> **Task objective**
Each line below that holds the word "direction" counts once. Say how many such lines there are, and no more.

> **Items from a data source**
========================================================================

- Pseudomonas paraeruginosa (strain DSM 24068 / PA7) (Pseudomonas aeruginosa (strain PA7)): cca, Multifunctional CCA protein (A6UZ87; by sequence model)
- Pseudomonas putida (strain ATCC 47054 / DSM 6125 / CFBP 8728 / NCIMB 11950 / KT2440): cca, Multifunctional CCA protein (Q88QU2; by sequence model)
- Pseudomonas putida (strain ATCC 700007 / DSM 6899 / JCM 31910 / BCRC 17059 / LMG 24140 / F1): cca, CCA-adding enzyme (A5VXI8; by sequence model)
- Pseudomonas putida (strain GB-1): cca, CCA-adding enzyme (B0KJ86; by sequence model)
- Pseudomonas putida (strain W619): cca, CCA-adding enzyme (B1JDY1; by sequence model)
- Pseudomonas savastanoi pv. phaseolicola (strain 1448A / Race 6) (Pseudomonas syringae pv. phaseolicola (strain 1448A / Race 6)): cca, Multifunctional CCA protein (Q48NU4; by sequence model)
- Pseudomonas syringae pv. syringae (strain B728a): cca, Multifunctional CCA protein (Q4ZMF8; by sequence model)
- Pseudomonas syringae pv. tomato (strain ATCC BAA-871 / DC3000): cca, Multifunctional CCA protein (Q88A53; by sequence model)
- Psychromonas ingrahamii (strain DSM 17664 / CCUG 51855 / 37): cca, Multifunctional CCA protein (A1SRC9; by sequence model)
- Pyrobaculum aerophilum (strain ATCC 51768 / DSM 7523 / JCM 9630 / CIP 104966 / NBRC 100827 / IM2): cca, CCA-adding enzyme (Q8ZTC3; by sequence model)
- Pyrobaculum islandicum (strain DSM 4184 / JCM 9189 / GEO3): cca, CCA-adding enzyme (A1RS16; by sequence model)
- Pyrobaculum neutrophilum (strain DSM 2338 / JCM 9278 / NBRC 100436 / V24Sta) (Thermoproteus neutrophilus): cca, CCA-adding enzyme (B1Y9T4; by sequence model)
- Pyrococcus abyssi (strain GE5 / Orsay): cca, CCA-adding enzyme (Q9V2H1; by sequence model)
- Pyrococcus furiosus (strain ATCC 43587 / DSM 3638 / JCM 8422 / Vc1): cca, CCA-adding enzyme (Q8TH22; by sequence model)
- Pyrococcus horikoshii (strain ATCC 700860 / DSM 12428 / JCM 9974 / NBRC 100139 / OT-3): cca, CCA-adding enzyme (O74081; by sequence model)
- Ralstonia nicotianae (strain ATCC BAA-1114 / GMI1000) (Ralstonia solanacearum): cca, Multifunctional CCA protein (Q8Y395; by sequence model)
- Saccharolobus islandicus (strain L.S.2.15 / Lassen #1) (Sulfolobus islandicus): cca, CCA-adding enzyme (C3MPH6; by sequence model)
- Saccharolobus islandicus (strain M.14.25 / Kamchatka #1) (Sulfolobus islandicus): cca, CCA-adding enzyme (C3MYG4; by sequence model)
- Saccharolobus islandicus (strain M.16.27) (Sulfolobus islandicus): cca, CCA-adding enzyme (C3N558; by sequence model)
- Saccharolobus islandicus (strain M.16.4 / Kamchatka #3) (Sulfolobus islandicus): cca, CCA-adding enzyme (C4KGR1; by sequence model)
- Saccharolobus islandicus (strain Y.G.57.14 / Yellowstone #1) (Sulfolobus islandicus): cca, CCA-adding enzyme (C3NDQ6; by sequence model)
Organism: Homo sapiens

Regulation collected from pathway and interaction resources:
1. hsa-miR-15a-5p targets the mRNA of [this gene product] [miRecords; PMID 18362358]
2. hsa-miR-16 targets the mRNA of [this gene product] [miRecords; PMID 18362358]

Intercellular roles and location: intracellular, receptor, transmembrane

Target: SLC35B3
Identifier: Q9H1N7
Protein name: Adenosine 3'-phospho 5'-phosphosulfate transporter 2
Thiobarbituric Acid Reactive Substances
Oncorhynchus mykiss, Comparative Toxicogenomics Database, MeSH D017392

Effects on cell and tissue processes:
- [Carbamazepine results in increased lipid oxidation] which results in increased abundance of Thiobarbituric Acid Reactive Substances, in Muscles (PMID 19757490)
RHOA: pathway-derived functional interactions
Reactome functional interaction network. Organism: Homo sapiens.

- RHOA acts on [activation, same complex, same reaction, shared input] DIAPH1, PKN1.
- RHOA acts on [activation, same complex, shared input] PKN2, PLD1.
- RHOA acts on [activation, same reaction, shared input] PLD2.
- RHOA acts on [activation, same reaction] MAPK1, MAPK3.
- RHOA acts on [activation] AKT1, CDH5, EZR, GAB2, GRB2, ITGA4, ITGB7, MADCAM1, MYH2, PIK3CB, PTPN1, PTPN11, SDC2, SHC1.
- RHOA acts on [catalysis] LIMK1, MYH10, MYH11, MYH14, MYH9, MYL12B, MYL6, MYL9.
- RHOA acts on and is acted on by [activation, catalysis, same complex, shared input] HSP90AA1, KDR, VEGFA.
- RHOA acts on and is acted on by [activation, catalysis] FYN, PTK2, SHB, SOS1, SRC.
- RHOA acts on and is acted on by [activation] IL2, IL2RA, IL2RB, IL2RG, JAK1, JAK3, LCK.
- RHOA acts on and is inhibited (-) by [activation, inhibition, same complex, same reaction, shared input] ROCK1, ROCK2.
- RHOA acts on and is inhibited (-) by [activation, inhibition, same complex, shared input] CIT.
- RHOA acts on and is inhibited (-) by [activation, inhibition] CDKN1B.
- RHOA acts on and is inhibited (-) by [catalysis, inhibition] PPP1CB, PPP1R12A, PPP1R12B.
- RHOA inhibits (-) [activation, inhibition] RAC1.
- RHOA is acted on by [activation, catalysis, same complex, shared input] ARHGAP35.
- RHOA is acted on by [activation, catalysis, same complex] ARHGEF18.
- RHOA is acted on by [activation, catalysis] ABR, AKAP13, ARHGAP26, ARHGAP5, ARHGAP6, ARHGAP8, ARHGEF1, ARHGEF10, ARHGEF11, ARHGEF12, ARHGEF15, ARHGEF17, ARHGEF2, ARHGEF25, ARHGEF28, ARHGEF3, ARHGEF5, DLC1, ECT2, GNA13, MCF2, MCF2L, NET1, NGEF, OBSCN, PLEKHG6, TRIO, VAV1, VAV2, VAV3, YES1.
- RHOA is acted on by [activation, inhibition] PIK3CA, PIK3R1.
- RHOA is acted on by [activation, same complex, shared input] DAAM1, DVL2, EGF, IQGAP1, ITGAV, ITGB3.
- RHOA is acted on by [activation, same complex] CTNND1.
- RHOA is acted on by [activation, same reaction] ACTN1, ACTN3, CDK4, GNAI1, GNAI2, GNAI3, GNAO1, GNAZ, ITGB1, S1PR2.
- RHOA is acted on by [activation, shared input] CDH1, CTNNA1, CTNNB1.
- RHOA is acted on by [activation] ARAP1, ARAP2, ARAP3, ARF6, ARFGAP1, ARFGAP3, ARHGAP4, ARHGAP9, ARHGEF10L, ASAP1, BCAR1, BCR, CACNA1A, CAPN1, CASP1, CASP3, CDH2, CHN1, CRK, CSK, CYTH2, DCC, DEF6, DKFZP666O0110, DKFZP686N1969, DVL1, DVL3, EFNA1, EFNA2, EFNA5, EPHA1, EPHA2, EPHA3, EPHA4, EPHA5, EPHA6, EPHA7, FARP1, FLJ00017, GBF1, GNA12, HMGB1, HRAS, ITGAM, ITGB2, JAK2, JUP, KIF23, KRAS, LPAR2, LY96, NRAS, NTN1, OPHN1, PAFAH1B1, PRKAG1, PRKAR2A, PRKAR2B, PRKCA, PSCD3, PTP4A1, PTP4A3, RACGAP1, RAP1A, RASA1, S1PR1, S1PR3, S1PR4, S1PR5, SRGAP1, TLR4, UNC5A, VCL, VTN.
- RHOA is acted on by [catalysis, same complex, shared input] ERBB2.
- RHOA is acted on by [catalysis] ARHGAP10, ARHGAP11A, ARHGAP11B, ARHGAP19, ARHGAP20, ARHGAP21, ARHGAP23, ARHGAP28, ARHGAP29, ARHGAP30, ARHGAP40, ARHGAP45, ARHGEF16, ARHGEF19, ARHGEF26, ARHGEF4, ARHGEF6, ARHGEF7, ARHGEF9, FGD1, FGD2, FGD3, FGD4, GMIP, ITSN1, KALRN, LYN, MET, MYO9A, PLEKHG2, PLEKHG5, PLXNB1, PREX1, RASGRF2, RND1, SEMA4D, SOS2, TAGAP, TIAM2.
- RHOA is acted on by [expression control] NRF1.
- RHOA is functionally linked, without direction, to [activation, catalysis, inhibition] MYO9B.
- RHOA is functionally linked, without direction, to [catalysis, inhibition] TIAM1.
- RHOA is functionally linked, without direction, to [same complex, same reaction] PRKCZ.
- RHOA is functionally linked, without direction, to [same complex, shared input] ACTB, ACTG1, ANLN, ARHGDIA, ARHGDIB, ARHGDIG, BTC, DIAPH3, DLG4, EGFR, ERBB3, ERBB4, EREG, EVL, FKBP1A, HBEGF, KIF14, KIF5A, KLC1, KLC2, KTN1, LIN7B, LINGO1, MAG, MEMO1, NGF, NGFR, NRG1, NRG2, NRG4, OMG, OTUB1, PDPK1, PKN3, PRC1, RHPN1, RHPN2, ROPN1, RPS27A, RTKN, RTN4, SLK, SMURF1, STK10, TAX1BP3, TGFB1, TGFBR1, TGFBR2, UBA52, UBB, UBC.
- RHOA is functionally linked, without direction, to [same complex] CGN, F11R, PARD3, PARD6A.
- RHOA is functionally linked, without direction, to [same reaction] CCNE1, FN1, GDNF, GFRA1, HEL-S-105, NCF2, PFN1, PIP5K1A, PLK1, RET, SDC4, SPTAN1.
- RHOA is functionally linked, without direction, to [shared input] MRTFA, RTN4R.
- RHOA is inhibited by (-) [inhibition] ROBO1, SLIT2.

========================================================================

> **Answer section**
7